A Look at the Music and Performances
That said, Phoenix clearly knows this character inside out by now. His posture is even more disconcerting this time; the actor is still shockingly gaunt, but the way he carries himself speaks to a body that has endured a life of abuse (something as simple as uneven shoulders can go a long way). When Arthur decides to embrace the “Joker” part of himself, this posture changes, almost fixing itself, as Phoenix sprawls out across the screen, luxuriantly, comfortably, and confidently – usually with a cigarette in hand. However, he never loses Arthur's inherent goofiness even when putting on this front. As the Joker slips between forms of presentation, his accent slips as well, going from British to American Southern and back, as if he can't quite figure out who (or what) he wants to be.

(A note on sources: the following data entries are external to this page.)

Aliivibrio_finisterrensis_MAG_01__testmultiplegenomes_RAST_fbamodel_SEED_model (TheMEMOLab/SalmonMicrobialGenomeAtlas_SMGA): biotin biosynthesis I
Organism: Aliivibrio finisterrensis
5 reactions and 3 genes.
The model file names no subsystems; reactions are grouped by the subsystem or pathway that their identifiers have in BiGG, VMH, KEGG or MetaCyc.

1. RXN-11481, EC 4.2.1.59
   3-hydroxypimeloyl-ACP-methyl-esters => H2O + Enoylpimeloyl-ACP-methyl-esters  (cytosol_0)
   Genes: Aliivibrio_finisterrensis_MAG_01__testmultiplegenomes.RAST.CDS.821

2. 3 oxo glutaryl acp methyl ester synthase
   Malonyl-acyl-carrierprotein- + Malonyl-acp-methyl-ester <=> CO2 + ACP + 3-Ketoglutaryl-ACP-methyl-ester  (cytosol_0)
   Genes: Aliivibrio_finisterrensis_MAG_01__testmultiplegenomes.RAST.CDS.1588

3. RXN-11477, EC 4.2.1.59
   3-Hydroxyglutaryl-ACP-methyl-ester => H2O + Enoylglutaryl-ACP-methyl-esters  (cytosol_0)
   Genes: Aliivibrio_finisterrensis_MAG_01__testmultiplegenomes.RAST.CDS.821

4. RXN-11478, EC 1.3.1.10
   NADPH + H+ + Enoylglutaryl-ACP-methyl-esters <=> NADP + Glutaryl-ACP-methyl-esters  (cytosol_0)
   Genes: Aliivibrio_finisterrensis_MAG_01__testmultiplegenomes.RAST.CDS.588

5. RXN-11479, EC 2.3.1.41
   Malonyl-acyl-carrierprotein- + Glutaryl-ACP-methyl-esters => CO2 + ACP + 3-Ketopimeloyl-ACP-methyl-esters  (cytosol_0)
   Genes: Aliivibrio_finisterrensis_MAG_01__testmultiplegenomes.RAST.CDS.1588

But if Joker: Folie à Deux has a not-so-secret weapon, it's Lady Gaga’s rendition of Harley Quinn, whose fascination with Arthur is the film's very foundation. It's a shame the movie never quite allows its musical elements to bloom (the energy of these segments only goes so far), because affording Gaga the chance to run the emotional and tonal gamut would have likely resulted in one of the greatest feats of screen acting modern Hollywood has seen. She even modulates her singing voice between the real Lee (an unprofessional who belts with an uneven passion) and Arthur's imagined version of her, whose singing is more, well, Gaga-esque. Sadly, she’s constrained by a subtle performance in a film that's anything but.
The Verdict
Joker, though scattered in its politics and committed to aping other, better filmmakers, at least had unifying visual and thematic motifs. It felt complete, albeit cobbled together. Joker: Folie à Deux departs from this approach – initially for better, though eventually for worse. Its more considered frames and character dynamics set the stage for musical romance that never blossoms – visually, acoustically, emotionally – giving way to a sequel weighed down entirely by its predecessor, despite how hard it tries to escape its orbit.
The worst thing about Joker: Folie à Deux is its unfulfilled potential. It begins with the promise of a novel approach to the Joker and Harley Quinn, placing them in a world where the opposite of cruelty is musical romance. Unfortunately, the DC sequel gets bogged down by a lengthy courtroom saga, which not only keeps the dazzling Lady Gaga away from the spotlight, but centers the movie entirely around its own predecessor, without doing or saying anything new.